Google Wifi just released a new version in June 2020. The one before that was October 2019, and June 2019 before that. That's only 2 updates per year. How disruptive is that?
If it means the software is up to date, then I can live with an interruption. It might be nice to have power controls, but I think they do a fair job keeping the UI simple. That's not to say a power user UI couldn't be added, but it certainly increases the testing burden to add new features that need to be tested for regression.
Sorry to be "that guy", but how about not giving an advertisement company access to all your network traffic (while paying them for the privilege)...

Almost every router supports some form of remote management (or just put TeamViewer on their machine). Most also support dynamic DNS so you can set up a ping check for the "its down" notification.

The fact that I've paid them for the hardware gives me more confidence that I'm not the product. Ironically, the fact that I can get TeamViewer for free and use it to get remote access others' computers makes it feel like a higher threat attack vector for me.

Before I bought the Google mesh wifi, I already had android, chrome, project Fi, and Google's DNS (router level) at various levels of my request stack. That's not even counting search, gmail, and calendar. If Google are playing shady games with my network traffic, whatever marginal gain they get from having software on my router is negligible. Especially compared to the awful PR backlash they'd get once somebody hooks some monitoring gear up to their hardware and exposes it.

> the fact that I can get TeamViewer for free and use it to get remote access others' computers makes it feel like a higher threat attack vector for me.

I agree. I gave that example because I personally use it, but would prefer to move to a self-hosted or inexpensive paid solution. I've always assumed the free version has sufficient business value as a lead-generator for the enterprise version, but there's no reason to assume they don't also monetize usage data.

> I already had android, chrome, project Fi, and Google's DNS ... whatever marginal gain they get from having software on my router is negligible.

That's a totally fair way of looking at it, and I'd probably use Google Wifi with little hesitation if I were you. But this isn't the case for everyone. IMHO tech folks need to be mindful of privacy implications when recommending tech to non-tech folks, because we have the benefit of understanding those implications. FWIW, my immediate family would be displeased if I installed a Google router for them and they later figured out Google's conflict of interest for themselves.

You are concerned about Google having "access" to network traffic, but you have no concerns about putting TeamViewer on someone else's machine?
TeamViewer's publicly-known business model has nothing to do with advertising or otherwise monetizing your private data, while Google's does. There's nothing inconsistent about using one while avoiding the other.
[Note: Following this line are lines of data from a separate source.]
Propanoate metabolism - Methylobacillus flagellatus
KEGG pathway mfa00640
Organism: Methylobacillus flagellatus (Prokaryotes > Bacteria > Betaproteobacteria > Methylobacillus)
Class: Metabolism > Carbohydrate metabolism

Reactions
  (Z)-But-2-ene-1,2,3-tricarboxylate <=> (2S,3R)-3-Hydroxybutane-1,2,3-tricarboxylate. (2S,3R)-3-Hydroxybutane-1,2,3-tricarboxylate <=> (Z)-But-2-ene-1,2,3-tricarboxylate + H2O (R04425, EC 4.2.1.99). Catalysed by aconitate hydratase 2 / 2-methylisocitrate dehydratase: Mfla_1817.
  Propanoyl-CoA <=> Propionyladenylate. Propionyladenylate + CoA <=> AMP + Propanoyl-CoA (R00926, EC 6.2.1.1). Catalysed by acetyl-CoA synthetase: Mfla_1727.
  Propionyladenylate <=> Propanoate. ATP + Propanoate <=> Diphosphate + Propionyladenylate (R01354, EC 6.2.1.1). Catalysed by acetyl-CoA synthetase: Mfla_1727.
  Propanoyl phosphate <=> Propanoyl-CoA. Propanoyl-CoA + Orthophosphate <=> Propanoyl phosphate + CoA (R00921, EC 2.3.1.8). Catalysed by phosphate acetyltransferase: Mfla_0740.
  Enzyme N6-(dihydrolipoyl)lysine => Enzyme N6-(lipoyl)lysine. Enzyme N6-(dihydrolipoyl)lysine + NAD+ <=> Enzyme N6-(lipoyl)lysine + NADH + H+ (R07618, EC 1.8.1.4). Catalysed by dihydrolipoyl dehydrogenase: Mfla_2076.
  Propanoate <=> Propanoyl phosphate. ATP + Propanoate <=> ADP + Propanoyl phosphate (R01353, EC 2.7.2.1). Catalysed by acetate kinase: Mfla_0741.
  Acetyl-CoA => Malonyl-CoA. ATP + Acetyl-CoA + HCO3- <=> ADP + Orthophosphate + Malonyl-CoA (R00742, EC 6.4.1.2). Catalysed by acetyl-CoA carboxylase, biotin carboxylase subunit: Mfla_0024; acetyl-CoA carboxylase carboxyl transferase subunit alpha: Mfla_1248; acetyl-CoA carboxylase carboxyl transferase subunit beta: Mfla_1696; acetyl-CoA carboxylase biotin carboxyl carrier protein: Mfla_0025.
  Succinate <=> Succinyl-CoA. ATP + Succinate + CoA <=> ADP + Orthophosphate + Succinyl-CoA (R00405, EC 6.2.1.5). Catalysed by succinyl-CoA synthetase alpha subunit: Mfla_1888; succinyl-CoA synthetase beta subunit: Mfla_1889.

That said, I agree TeamViewer in a position to collect & monetize my usage by nature of being cloud-dependent & closed-source. I'd rather use an open-source self-hosted option. Haven't found a good one yet, but that doesn't mean we should ignore privacy hazards where they can be easily avoided.

Sorry to say that you are "that guy" and your comment, in addition to adding nothing to this conversation, also detracts from HN generally and contributes to the perception that it is an unserious place haunted by the deranged and irrational.
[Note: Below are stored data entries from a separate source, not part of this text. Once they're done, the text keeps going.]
pyrimidine ribonucleotides de novo biosynthesis

Organism: Listeria monocytogenes 10403S
Source: 10403s_RastCyc 1.0.2.1
This pathway was predicted computationally in this organism.

Reaction steps:
[uridine-5'-phosphate biosynthesis]
1. 2 ATP + L-glutamine + bicarbonate + H2O => 2 H+ + L-glutamate + 2 ADP + phosphate + carbamoyl-phosphate (EC 6.3.5.5; CARBPSYN-RXN)
   enzyme: Carbamoyl-phosphate synthase large chain (EC 6.3.5.5), encoded by LMRG_00982
   enzyme: Carbamoyl-phosphate synthase small chain (EC 6.3.5.5), encoded by LMRG_00983
2. L-aspartate + carbamoyl-phosphate => H+ + N-carbamoyl-L-aspartate + phosphate (EC 2.1.3.2; ASPCARBTRANS-RXN)
   enzyme: Aspartate carbamoyltransferase (EC 2.1.3.2), encoded by LMRG_00985
3. H+ + N-carbamoyl-L-aspartate => (S)-dihydroorotate + H2O (EC 3.5.2.3; DIHYDROOROT-RXN)
   enzyme: Dihydroorotase (EC 3.5.2.3), encoded by LMRG_00984
4. a ubiquinone + (S)-dihydroorotate [in] => an ubiquinol + orotate [in] (EC 1.3.5.2; RXN0-6491)
   enzyme: dihydroorotate dehydrogenase, encoded by LMRG_00980; evidence: computational, PMID 15189570
5. 5-phospho-α-D-ribose 1-diphosphate + orotate => orotidine-5'-phosphate + diphosphate (EC 2.4.2.10; OROPRIBTRANS-RXN)
   enzyme: Orotate phosphoribosyltransferase (EC 2.4.2.10), encoded by LMRG_00978
6. H+ + orotidine-5'-phosphate => CO2 + uridine-5'-phosphate (EC 4.1.1.23; OROTPDECARB-RXN)
   enzyme: Orotidine 5'-phosphate decarboxylase (EC 4.1.1.23), encoded by LMRG_00979
[pyrimidine ribonucleotides interconversion]
7. 2 H2O + UTP <=> 2 H+ + 2 phosphate + uridine-5'-phosphate (EC 3.6.1.5; RXN-12199)
   no enzyme is linked to this step in the database
   follows step 11
8. UDP + H2O => phosphate + uridine-5'-phosphate + H+ (EC 3.6.1.6; RXN-12197)
   no enzyme is linked to this step in the database
   follows step 9
9. ATP + uridine-5'-phosphate <=> ADP + UDP (EC 2.7.4.22; 2.7.4.22-RXN)
   enzyme: Uridylate kinase (EC 2.7.4.-), encoded by LMRG_00763
   follows step 7
10. H2O + UTP <=> H+ + phosphate + UDP (EC 3.6.1.15; RXN-12196)
   no enzyme is linked to this step in the database
   follows step 11
11. UDP + ATP => UTP + ADP (EC 2.7.4.6; UDPKIN-RXN)
   enzyme: Nucleoside diphosphate kinase (EC 2.7.4.6), encoded by LMRG_01076
   follows step 9
12. ATP + UTP + L-glutamine + H2O => 2 H+ + ADP + phosphate + CTP + L-glutamate (EC 6.3.4.2; CTPSYN-RXN)
   enzyme: CTP synthase (EC 6.3.4.2), encoded by LMRG_02710
13. H2O + CTP <=> H+ + phosphate + CDP (EC 3.6.1.15; RXN-12195)
   no enzyme is linked to this step in the database
14. CTP + ADP <=> CDP + ATP (EC 2.7.4.6; CDPKIN-RXN)
   enzyme: Nucleoside diphosphate kinase (EC 2.7.4.6), encoded by LMRG_01076
   follows step 12
15. CDP + H2O => phosphate + CMP + H+ (EC 3.6.1.6; RXN-12198)
   no enzyme is linked to this step in the database
   follows step 13, 17
16. 2 H2O + CTP <=> 2 H+ + 2 phosphate + CMP (EC 3.6.1.5; RXN-12200)
   no enzyme is linked to this step in the database
   follows step 12
17. ATP + CMP <=> ADP + CDP (EC 2.7.4.14; CMPKI-RXN)
   enzyme: Cytidylate kinase (EC 2.7.4.14), encoded by LMRG_01086
   follows step 15

Genes (12): LMRG_00982, LMRG_00983, LMRG_00985, LMRG_00984, LMRG_00980, LMRG_00978, LMRG_00979, LMRG_00763, LMRG_01076, LMRG_02710, LMRG_01086, LMRG_00685

Identifier: PWY0-162
Synonyms: pyrimidine biosynthesis
Pathway class: Pyrimidine Ribonucleotides De Novo Biosynthesis
Sub-pathways: pyrimidine ribonucleotides interconversion; uridine-5'-phosphate biosynthesis
Linked pathways: 5-phospho-α-D-ribose 1-diphosphate -> PRPP Biosynthesis; carbamoyl-phosphate -> L-arginine Biosynthesis
Evidence: computational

"Google Wifi and Nest Wifi devices do not track the websites you visit or collect the content of any traffic on your network."
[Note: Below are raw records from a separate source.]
# Nicotinate and nicotinamide metabolism - Labrus mixtus (cuckoo wrasse)
KEGG pathway lmix00760
Organism: Labrus mixtus (cuckoo wrasse) (Eukaryotes > Animals > Fishes > other Teleostei)
Class: Metabolism > Metabolism of cofactors and vitamins

[NAD biosynthesis, aspartate => quinolinate => NAD (module M00115, partly present)]
1) L-Aspartate => Iminoaspartate. L-Aspartate + NAD+ <=> Iminoaspartate + NADH + H+ (R07410, EC 1.4.1.21). Catalysed by aspartate dehydrogenase: aspdh (132954652). Alternatively: L-Aspartate + NADP+ <=> Iminoaspartate + NADPH + H+ (R07407, EC 1.4.1.21). Catalysed by aspartate dehydrogenase: aspdh.
2) Iminoaspartate => Quinolinate. Reaction R04292. No gene of this genome is placed on this step.
3) Quinolinate => Nicotinate D-ribonucleotide. Nicotinate D-ribonucleotide + Diphosphate + CO2 <=> Quinolinate + 5-Phospho-alpha-D-ribose 1-diphosphate (R03348, EC 2.4.2.19). Catalysed by nicotinate-nucleotide pyrophosphorylase (carboxylating): 132981608.
4) Nicotinate D-ribonucleotide <=> Deamino-NAD+. ATP + Nicotinate D-ribonucleotide <=> Diphosphate + Deamino-NAD+ (R03005, EC 2.7.7.1, 2.7.7.18). Catalysed by nicotinamide mononucleotide adenylyltransferase: nmnat2 (132978423), nmnat3 (132978524), nmnat1 (132989542).
5) Deamino-NAD+ => NAD+. ATP + Deamino-NAD+ + L-Glutamine + H2O <=> AMP + Diphosphate + NAD+ + L-Glutamate (R00257, EC 6.3.5.1). Catalysed by NAD+ synthase (glutamine-hydrolysing): nadsyn1 (132958894).

[Further reactions]
- Nicotinate D-ribonucleotide <=> Nicotinate. Nicotinate D-ribonucleotide + Diphosphate + ADP + Orthophosphate <=> Nicotinate + 5-Phospho-alpha-D-ribose 1-diphosphate + ATP + H2O + H+ (R01724, EC 6.3.4.21). Catalysed by nicotinate phosphoribosyltransferase: naprt (132968435).
- Nicotinate D-ribonucleotide => Nicotinate D-ribonucleoside. Nicotinate D-ribonucleotide + H2O <=> Nicotinate D-ribonucleoside + Orthophosphate (R03346, EC 3.1.3.5). Catalysed by 5'-nucleotidase: 132955271, 132972953, nt5c2a (132975761), nt5c2b (132984266), nt5c1bb (132984817), nt5c1aa (132991342), nt5c2l1 (132992191), 132993033.
- Nicotinate D-ribonucleoside <=> Nicotinate. Nicotinate D-ribonucleoside + Orthophosphate <=> Nicotinate + alpha-D-Ribose 1-phosphate + H+ (R02295, EC 2.4.2.1). Catalysed by purine-nucleoside phosphorylase: pnp5a (132958174), pnp6 (132973408), pnp4a (132976934), 132979515, pnp4b (132983228).
- Nicotinate D-ribonucleoside => Nicotinate D-ribonucleotide. Nicotinate D-ribonucleotide + ADP <=> Nicotinate D-ribonucleoside + ATP (R03347, EC 2.7.1.173). Catalysed by nicotinamide/nicotinate riboside kinase: 132954459, mibp (132959669), mibp2 (132964347), nmrk1 (132974562), 132979462.
- Deamino-NAD+ => Nicotinate D-ribonucleotide. Deamino-NAD+ + H2O <=> AMP + Nicotinate D-ribonucleotide (R03004, EC 3.6.1.22, 3.6.1.9). Catalysed by ectonucleotide pyrophosphatase/phosphodiesterase family member 1/3: enpp1 (132984849), 132991392; NAD+ diphosphatase: nudt13 (132955678), nudt12 (132974752).
- NAD+ => Nicotinamide. NAD+ + H2O <=> Nicotinamide + ADP-ribose (R00102, EC 3.2.2.6). Catalysed by ADP-ribosyl cyclase 1: 132994156, 132994336, 132994519, 132994520, 132994522, 132994523, 132994524, 132994525; NAD(+) hydrolase SARM1: sarm1 (132980364).
- 1-Methylnicotinamide => N1-Methyl-4-pyridone-5-carboxamide. 1-Methylnicotinamide + Oxygen + H2O <=> N1-Methyl-4-pyridone-5-carboxamide + Hydrogen peroxide + H+ (R04085, EC 1.2.3.1). Catalysed by aldehyde oxidase: aox6 (132959664).
- 1-Methylnicotinamide => N1-Methyl-2-pyridone-5-carboxamide. 1-Methylnicotinamide + Oxygen + H2O <=> N1-Methyl-2-pyridone-5-carboxamide + Hydrogen peroxide + H+ (R08408, EC 1.2.3.1). Catalysed by aldehyde oxidase: aox6.
- NAD+ => Nicotinamide D-ribonucleotide. NAD+ + H2O <=> AMP + Nicotinamide D-ribonucleotide (R00103, EC 3.6.1.22, 3.6.1.9). Catalysed by ectonucleotide pyrophosphatase/phosphodiesterase family member 1/3: enpp1, 132991392; NAD+ diphosphatase: nudt13, nudt12.
- Nicotinamide D-ribonucleotide <=> NAD+. ATP + Nicotinamide D-ribonucleotide <=> Diphosphate + NAD+ (R00137, EC 2.7.7.1, 2.7.7.18). Catalysed by nicotinamide mononucleotide adenylyltransferase: nmnat2, nmnat3, nmnat1.
- NAD+ => NADP+. ATP + NAD+ <=> ADP + NADP+ (R00104, EC 2.7.1.23). Catalysed by NAD+ kinase: nadkb (132979352), nadka (132989211), nadk2 (132992066).
- NADP+ => Nicotinamide. NADP+ + Nicotinate <=> Nicotinamide + Nicotinic acid adenine dinucleotide phosphate (R00119, EC 2.4.99.20). Catalysed by ADP-ribosyl cyclase 1: 132994156, 132994336, 132994519, 132994520, 132994522, 132994523, 132994524, 132994525.
- NAD+ => Nicotinamide. NAD+ + Histone N6-acetyl-L-lysine + H2O <=> Nicotinamide + Histone-L-lysine + O-Acetyl-ADP-ribose + H+ (R10633, EC 2.3.1.286). Catalysed by NAD-dependent protein deacetylase sirtuin 1: sirt1 (132976004); NAD-dependent protein deacetylase sirtuin 2: sirt2 (132979815); NAD-dependent protein deacetylase sirtuin 3: si:dkey-103i16.6 (132972353), sirt3 (132975086); NAD-dependent protein deacetylase/lipoamidase sirtuin 4: sirt4 (132977911); NAD-dependent protein deacetylase sirtuin 5: sirt5 (132968520), 132979200; NAD-dependent protein deacetylase sirtuin 6: sirt6 (132979016); NAD-dependent protein deacetylase sirtuin 7: sirt7 (132983785).
- NAD+ => Nicotinamide. NAD+ + Protein N6-acetyl-L-lysine + H2O <=> Nicotinamide + Protein lysine + O-Acetyl-ADP-ribose + H+ (R10634, EC 2.3.1.286). Catalysed by NAD-dependent protein deacetylase sirtuin 1: sirt1; NAD-dependent protein deacetylase sirtuin 2: sirt2; NAD-dependent protein deacetylase sirtuin 3: si:dkey-103i16.6, sirt3; NAD-dependent protein deacetylase/lipoamidase sirtuin 4: sirt4; NAD-dependent protein deacetylase sirtuin 5: sirt5, 132979200; NAD-dependent protein deacetylase sirtuin 6: sirt6; NAD-dependent protein deacetylase sirtuin 7: sirt7.
- NAD+ <=> NADP+. NADPH + NAD+ + H+ <=> NADP+ + NADH + H+ (R13176, EC 7.1.1.1). Catalysed by proton-translocating NAD(P)+ transhydrogenase: 132965332, nnt (132992404).
- Nicotinamide D-ribonucleotide <=> Nicotinamide. Nicotinamide D-ribonucleotide + Diphosphate <=> Nicotinamide + 5-Phospho-alpha-D-ribose 1-diphosphate (R01271, EC 2.4.2.12). Catalysed by nicotinamide phosphoribosyltransferase: nampt1 (132956119), nampt2 (132977119).
- Nicotinamide D-ribonucleotide => Nicotinamide-beta-riboside. Nicotinamide D-ribonucleotide + H2O <=> Nicotinamide-beta-riboside + Orthophosphate (R02323, EC 3.1.3.5). Catalysed by 5'-nucleotidase: 132955271, 132972953, nt5c2a, nt5c2b, nt5c1bb, nt5c1aa, nt5c2l1, 132993033.
- Nicotinamide-beta-riboside <=> Nicotinamide. Nicotinamide-beta-riboside + Orthophosphate <=> Nicotinamide + alpha-D-Ribose 1-phosphate (R02294, EC 2.4.2.1). Catalysed by purine-nucleoside phosphorylase: pnp5a, pnp6, pnp4a, 132979515, pnp4b.
- Nicotinamide-beta-riboside => Nicotinamide D-ribonucleotide. ATP + Nicotinamide-beta-riboside <=> ADP + Nicotinamide D-ribonucleotide (R02324, EC 2.7.1.22). Catalysed by nicotinamide/nicotinate riboside kinase: 132954459, mibp, mibp2, nmrk1, 132979462.

[Modules complete in this genome]
- NAD biosynthesis, tryptophan => quinolinate => NAD (M00912)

Disagree about "adding nothing". We're talking about hardware for nontechnical family/friends, who might not understand the conflict of interest. It's not nice to project your apathy/disbelief that Google would abuse the access onto those people.

The name-calling is really not necessary. Why not make your point on its own merits?

The doc[0] you're quoting continues to list a bunch of things they do collect, including some with no opt-out. Way to cherry-pick.

Even the part you quoted does not exclude traffic metadata.

[0] https://support.google.com/wifi/answer/6246642?hl=en

I do this with my elderly parents. Doubles as a "powers gone out - are they freezing" alert.